In Russland gelten seit Beginn der Pandemie fast identische Hygienevorschriften wie in Deutschland. "Mit dem kleinen Unterschied, dass sich dort niemand an diese Vorgaben hält", sagt Vladimir. Als er im Spätsommer auf den Straßen des Landes unterwegs ist, habe kaum jemand einen Mundschutz getragen. "Ich war die ganze Woche der einzige, der eine FFP2-Maske getragen hat."

Binationale Paare | Lena und Matt
Glücklich vereint nach zehn langen Monaten: Matt und LenaBild: Privat

Im Dezember möchte Vladimir wieder nach Sankt Petersburg reisen, um mit seiner Mutter Weihnachten zu feiern. Diesmal fliegt er über Zürich. Ein Ticket hat er schon gebucht. "Aber allein der Hinflug wurde bestimmt schon fünfmal von der Airline umgebucht", sagt Vladimir. "Es ist alles sehr surreal."

Lange Trennung mit Happy-End

Ein vorgezogenes Weihnachtswunder haben dagegen Lena und Matt erlebt. Die beiden sind seit einem Jahr ein Paar. Sie lebt in Deutschland. Er in den USA. Im letzten Winter hat die 24-Jährige ihren Freund zuletzt gesehen. Die Pläne für den nächsten Besuch standen fest. "Aber dass die Welt dann so lange stillsteht hätten wir nie gedacht", sagt Lena der DW.

Zweimal versuchen Lena und Matt nach Ausbruch der Pandemie, eine Reise in die USA zu organisieren. Doch beide Versuche scheitern. Der Grund: Seit Mitte März 2020 gilt in den Vereinigten Staaten ein Einreiseverbot für Personen, die sich innerhalb eines Zeitraums von 14 Tagen vor der Einreise in Deutschland oder einem anderen Land des Schengenraums aufgehalten haben.

Bei ihrer Suche nach einem neuen Treffpunkt kommen die beiden auf Mexiko. Diesmal klappt es. Lena fliegt Anfang Dezember ins südliche Nachbarland der USA. Als sie den Flughafen von Mexiko City verlässt und mit Matt die Straße entlangläuft, kann sie ihr Glück kaum fassen. "Ich habe einen ganzen Tag gebraucht, um zu begreifen, dass das jetzt wirklich wahr ist", sagt Lena.

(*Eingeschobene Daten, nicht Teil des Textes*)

A KEGG organism pathway
Organism: Gordonia sp. SMJS1 (Prokaryotes > Bacteria > Actinomycetota > Gordonia)
Only part of this genome's gene assignments is listed here.

Reaction sequence 1
Step 1: Palmitoyl-CoA => trans-Hexadec-2-enoyl-CoA. Palmitoyl-CoA + FAD <=> trans-Hexadec-2-enoyl-CoA + FADH2 (R01279, EC 1.3.3.6, 1.3.8.7). Catalysed by acyl-CoA oxidase: QAD21_04665; acyl-CoA dehydrogenase: QAD21_04045, QAD21_06000, QAD21_08740, QAD21_13100, QAD21_17315, QAD21_18660, QAD21_20445, QAD21_22185, QAD21_22565, QAD21_23575.
Step 2: trans-Hexadec-2-enoyl-CoA <=> (S)-3-Hydroxyhexadecanoyl-CoA. (S)-3-Hydroxyhexadecanoyl-CoA <=> trans-Hexadec-2-enoyl-CoA + H2O (R04738, EC 4.2.1.17). Catalysed by enoyl-CoA hydratase: QAD21_04055, QAD21_16400, QAD21_20375; 3-hydroxyacyl-CoA dehydrogenase / enoyl-CoA hydratase / 3-hydroxybutyryl-CoA epimerase: QAD21_22080.
Step 3: (S)-3-Hydroxyhexadecanoyl-CoA <=> 3-Oxopalmitoyl-CoA. (S)-3-Hydroxyhexadecanoyl-CoA + NAD+ <=> 3-Oxopalmitoyl-CoA + NADH + H+ (R04737, EC 1.1.1.35). Catalysed by 3-hydroxyacyl-CoA dehydrogenase / enoyl-CoA hydratase / 3-hydroxybutyryl-CoA epimerase: QAD21_22080.
Step 4: 3-Oxopalmitoyl-CoA <=> Tetradecanoyl-CoA + Acetyl-CoA. Tetradecanoyl-CoA + Acetyl-CoA <=> CoA + 3-Oxopalmitoyl-CoA (R03991, EC 2.3.1.16). Catalysed by acetyl-CoA acyltransferase: QAD21_02150, QAD21_07155, QAD21_13085, QAD21_13510, QAD21_19365, QAD21_19465.
Step 5: Tetradecanoyl-CoA => trans-Tetradec-2-enoyl-CoA. Tetradecanoyl-CoA + FAD <=> trans-Tetradec-2-enoyl-CoA + FADH2 (R03990, EC 1.3.3.6, 1.3.8.7). Catalysed by acyl-CoA oxidase: QAD21_04665; acyl-CoA dehydrogenase: QAD21_04045, QAD21_06000, QAD21_08740, QAD21_13100, QAD21_17315, QAD21_18660, QAD21_20445, QAD21_22185, QAD21_22565, QAD21_23575.
Step 6: trans-Tetradec-2-enoyl-CoA <=> (S)-3-Hydroxytetradecanoyl-CoA. (S)-3-Hydroxytetradecanoyl-CoA <=> trans-Tetradec-2-enoyl-CoA + H2O (R04740, EC 4.2.1.17). Catalysed by enoyl-CoA hydratase: QAD21_04055, QAD21_16400, QAD21_20375; 3-hydroxyacyl-CoA dehydrogenase / enoyl-CoA hydratase / 3-hydroxybutyryl-CoA epimerase: QAD21_22080.
Step 7: (S)-3-Hydroxytetradecanoyl-CoA <=> 3-Oxotetradecanoyl-CoA. (S)-3-Hydroxytetradecanoyl-CoA + NAD+ <=> 3-Oxotetradecanoyl-CoA + NADH (R04739, EC 1.1.1.35). Catalysed by 3-hydroxyacyl-CoA dehydrogenase / enoyl-CoA hydratase / 3-hydroxybutyryl-CoA epimerase: QAD21_22080.
Step 8: 3-Oxotetradecanoyl-CoA <=> Lauroyl-CoA + Acetyl-CoA. Lauroyl-CoA + Acetyl-CoA <=> CoA + 3-Oxotetradecanoyl-CoA (R03858, EC 2.3.1.16). Catalysed by acetyl-CoA acyltransferase: QAD21_02150, QAD21_07155, QAD21_13085, QAD21_13510, QAD21_19365, QAD21_19465.
Step 9: Lauroyl-CoA => 2-trans-Dodecenoyl-CoA. Lauroyl-CoA + FAD <=> 2-trans-Dodecenoyl-CoA + FADH2 (R03857, EC 1.3.3.6, 1.3.8.7). Catalysed by acyl-CoA oxidase: QAD21_04665; acyl-CoA dehydrogenase: QAD21_04045, QAD21_06000, QAD21_08740, QAD21_13100, QAD21_17315, QAD21_18660, QAD21_20445, QAD21_22185, QAD21_22565, QAD21_23575.
Step 10: 2-trans-Dodecenoyl-CoA <=> (S)-3-Hydroxydodecanoyl-CoA. (S)-3-Hydroxydodecanoyl-CoA <=> 2-trans-Dodecenoyl-CoA + H2O (R04170, EC 4.2.1.17). Catalysed by enoyl-CoA hydratase: QAD21_04055, QAD21_16400, QAD21_20375; 3-hydroxyacyl-CoA dehydrogenase / enoyl-CoA hydratase / 3-hydroxybutyryl-CoA epimerase: QAD21_22080.
Step 11: (S)-3-Hydroxydodecanoyl-CoA <=> 3-Oxododecanoyl-CoA. (S)-3-Hydroxydodecanoyl-CoA + NAD+ <=> 3-Oxododecanoyl-CoA + NADH + H+ (R04741, EC 1.1.1.35). Catalysed by 3-hydroxyacyl-CoA dehydrogenase / enoyl-CoA hydratase / 3-hydroxybutyryl-CoA epimerase: QAD21_22080.
Step 12: 3-Oxododecanoyl-CoA <=> Decanoyl-CoA + Acetyl-CoA. Decanoyl-CoA + Acetyl-CoA <=> CoA + 3-Oxododecanoyl-CoA (R04742, EC 2.3.1.16). Catalysed by acetyl-CoA acyltransferase: QAD21_02150, QAD21_07155, QAD21_13085, QAD21_13510, QAD21_19365, QAD21_19465.
Step 13: Decanoyl-CoA => trans-Dec-2-enoyl-CoA. Decanoyl-CoA + FAD <=> trans-Dec-2-enoyl-CoA + FADH2 (R04754, EC 1.3.3.6, 1.3.8.7). Catalysed by acyl-CoA oxidase: QAD21_04665; acyl-CoA dehydrogenase: QAD21_04045, QAD21_06000, QAD21_08740, QAD21_13100, QAD21_17315, QAD21_18660, QAD21_20445, QAD21_22185, QAD21_22565, QAD21_23575.
Step 14: trans-Dec-2-enoyl-CoA <=> (S)-Hydroxydecanoyl-CoA. (S)-Hydroxydecanoyl-CoA <=> trans-Dec-2-enoyl-CoA + H2O (R04744, EC 4.2.1.17). Catalysed by enoyl-CoA hydratase: QAD21_04055, QAD21_16400, QAD21_20375; 3-hydroxyacyl-CoA dehydrogenase / enoyl-CoA hydratase / 3-hydroxybutyryl-CoA epimerase: QAD21_22080.
Step 15: (S)-Hydroxydecanoyl-CoA <=> 3-Oxodecanoyl-CoA. Reaction R04743. No gene of this genome is placed on this step.
Step 16: 3-Oxodecanoyl-CoA <=> Octanoyl-CoA + Acetyl-CoA. Octanoyl-CoA + Acetyl-CoA <=> CoA + 3-Oxodecanoyl-CoA (R03778, EC 2.3.1.16). Catalysed by acetyl-CoA acyltransferase: QAD21_02150, QAD21_07155, QAD21_13085, QAD21_13510, QAD21_19365, QAD21_19465.
Step 17: Octanoyl-CoA => trans-Oct-2-enoyl-CoA. Octanoyl-CoA + FAD <=> trans-Oct-2-enoyl-CoA + FADH2 (R03777, EC 1.3.3.6, 1.3.8.7). Catalysed by acyl-CoA oxidase: QAD21_04665; acyl-CoA dehydrogenase: QAD21_04045, QAD21_06000, QAD21_08740, QAD21_13100, QAD21_17315, QAD21_18660, QAD21_20445, QAD21_22185, QAD21_22565, QAD21_23575.
Step 18: trans-Oct-2-enoyl-CoA <=> (S)-3-Hydroxyoctanoyl-CoA. (S)-3-Hydroxyoctanoyl-CoA <=> trans-Oct-2-enoyl-CoA + H2O (R04746, EC 4.2.1.17). Catalysed by enoyl-CoA hydratase: QAD21_04055, QAD21_16400, QAD21_20375; 3-hydroxyacyl-CoA dehydrogenase / enoyl-CoA hydratase / 3-hydroxybutyryl-CoA epimerase: QAD21_22080.
Step 19: (S)-3-Hydroxyoctanoyl-CoA <=> 3-Oxooctanoyl-CoA. (S)-3-Hydroxyoctanoyl-CoA + NAD+ <=> 3-Oxooctanoyl-CoA + NADH + H+ (R04745, EC 1.1.1.35). Catalysed by 3-hydroxyacyl-CoA dehydrogenase / enoyl-CoA hydratase / 3-hydroxybutyryl-CoA epimerase: QAD21_22080.
Step 20: 3-Oxooctanoyl-CoA <=> Hexanoyl-CoA + Acetyl-CoA. Hexanoyl-CoA + Acetyl-CoA <=> CoA + 3-Oxooctanoyl-CoA (R04747, EC 2.3.1.16). Catalysed by acetyl-CoA acyltransferase: QAD21_02150, QAD21_07155, QAD21_13085, QAD21_13510, QAD21_19365, QAD21_19465.
Step 21: Hexanoyl-CoA => trans-Hex-2-enoyl-CoA. Hexanoyl-CoA + FAD <=> trans-Hex-2-enoyl-CoA + FADH2 (R04751, EC 1.3.3.6, 1.3.8.7). Catalysed by acyl-CoA oxidase: QAD21_04665; acyl-CoA dehydrogenase: QAD21_04045, QAD21_06000, QAD21_08740, QAD21_13100, QAD21_17315, QAD21_18660, QAD21_20445, QAD21_22185, QAD21_22565, QAD21_23575.
Step 22: trans-Hex-2-enoyl-CoA <=> (S)-Hydroxyhexanoyl-CoA. (S)-Hydroxyhexanoyl-CoA <=> trans-Hex-2-enoyl-CoA + H2O (R04749, EC 4.2.1.17). Catalysed by enoyl-CoA hydratase: QAD21_04055, QAD21_16400, QAD21_20375; 3-hydroxyacyl-CoA dehydrogenase / enoyl-CoA hydratase / 3-hydroxybutyryl-CoA epimerase: QAD21_22080.
Step 23: (S)-Hydroxyhexanoyl-CoA <=> 3-Oxohexanoyl-CoA. (S)-Hydroxyhexanoyl-CoA + NAD+ <=> 3-Oxohexanoyl-CoA + NADH + H+ (R04748, EC 1.1.1.35). Catalysed by 3-hydroxyacyl-CoA dehydrogenase / enoyl-CoA hydratase / 3-hydroxybutyryl-CoA epimerase: QAD21_22080.
Step 24: 3-Oxohexanoyl-CoA <=> Butanoyl-CoA + Acetyl-CoA. Acetyl-CoA + Butanoyl-CoA <=> CoA + 3-Oxohexanoyl-CoA (R01177, EC 2.3.1.16, 2.3.1.9). Catalysed by acetyl-CoA C-acetyltransferase: QAD21_07180, QAD21_09370, QAD21_16780, QAD21_19335, QAD21_20365, QAD21_20455, QAD21_21770, QAD21_22085; acetyl-CoA acyltransferase: QAD21_02150, QAD21_07155, QAD21_13085, QAD21_13510, QAD21_19365, QAD21_19465.
Step 25: Butanoyl-CoA => Crotonoyl-CoA. Butanoyl-CoA + FAD <=> FADH2 + Crotonoyl-CoA (R01175, EC 1.3.3.6, 1.3.8.7). Catalysed by acyl-CoA oxidase: QAD21_04665; acyl-CoA dehydrogenase: QAD21_04045, QAD21_06000, QAD21_08740, QAD21_13100, QAD21_17315, QAD21_18660, QAD21_20445, QAD21_22185, QAD21_22565, QAD21_23575.
Step 26: Crotonoyl-CoA <=> (S)-3-Hydroxybutanoyl-CoA. (S)-3-Hydroxybutanoyl-CoA <=> Crotonoyl-CoA + H2O (R03026, EC 4.2.1.17). Catalysed by enoyl-CoA hydratase: QAD21_04055, QAD21_16400, QAD21_20375; 3-hydroxyacyl-CoA dehydrogenase / enoyl-CoA hydratase / 3-hydroxybutyryl-CoA epimerase: QAD21_22080.
Step 27: (S)-3-Hydroxybutanoyl-CoA <=> Acetoacetyl-CoA. (S)-3-Hydroxybutanoyl-CoA + NAD+ <=> Acetoacetyl-CoA + NADH + H+ (R01975, EC 1.1.1.35). Catalysed by 3-hydroxyacyl-CoA dehydrogenase / enoyl-CoA hydratase / 3-hydroxybutyryl-CoA epimerase: QAD21_22080.
Step 28: Acetoacetyl-CoA <=> Acetyl-CoA. 2 Acetyl-CoA <=> CoA + Acetoacetyl-CoA (R00238, EC 2.3.1.16, 2.3.1.9). Catalysed by acetyl-CoA C-acetyltransferase: QAD21_07180, QAD21_09370, QAD21_16780, QAD21_19335, QAD21_20365, QAD21_20455, QAD21_21770, QAD21_22085; acetyl-CoA acyltransferase: QAD21_02150, QAD21_07155, QAD21_13085, QAD21_13510, QAD21_19365, QAD21_19465.

Further reactions
(S)-3-Hydroxybutanoyl-CoA <=> (R)-3-Hydroxybutanoyl-CoA (R03276, EC 5.1.2.3). Catalysed by 3-hydroxyacyl-CoA dehydrogenase / enoyl-CoA hydratase / 3-hydroxybutyryl-CoA epimerase: QAD21_22080.
Acyl-carrier protein + Long-chain fatty acid <=> Long-chain acyl-[acyl-carrier protein]. ATP + Long-chain fatty acid + Acyl-carrier protein <=> AMP + Diphosphate + Long-chain acyl-[acyl-carrier protein] (R01406, EC 6.2.1.20). Catalysed by long-chain-fatty-acid--[acyl-carrier-protein] ligase: mbtM (QAD21_02975).
Aldehyde <=> Fatty acid. Aldehyde + NAD+ + H2O <=> Fatty acid + NADH + H+ (R00631, EC 1.2.1.3). Catalysed by aldehyde dehydrogenase (NAD+): QAD21_04330, QAD21_07620, QAD21_18760, QAD21_20610.

This pathway is Fatty acid degradation - Gordonia sp. SMJS1.
KEGG pathway gos00071
Class: Metabolism > Lipid metabolism

Modules complete in this genome
beta-Oxidation (M00087)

Weihnachten und Silvester wird sie mit Matt in den USA verbringen. Der Wunsch fürs neue Jahr steht auch schon fest. "Einreisebeschränkungen haben durchaus einen Sinn, aber Partner und Familien sollten das Recht haben, sich zu sehen", sagt Lena. "Ich wünsche mir einfach, dass die Welt wieder zusammenrückt - auch mit Abstand und Maske."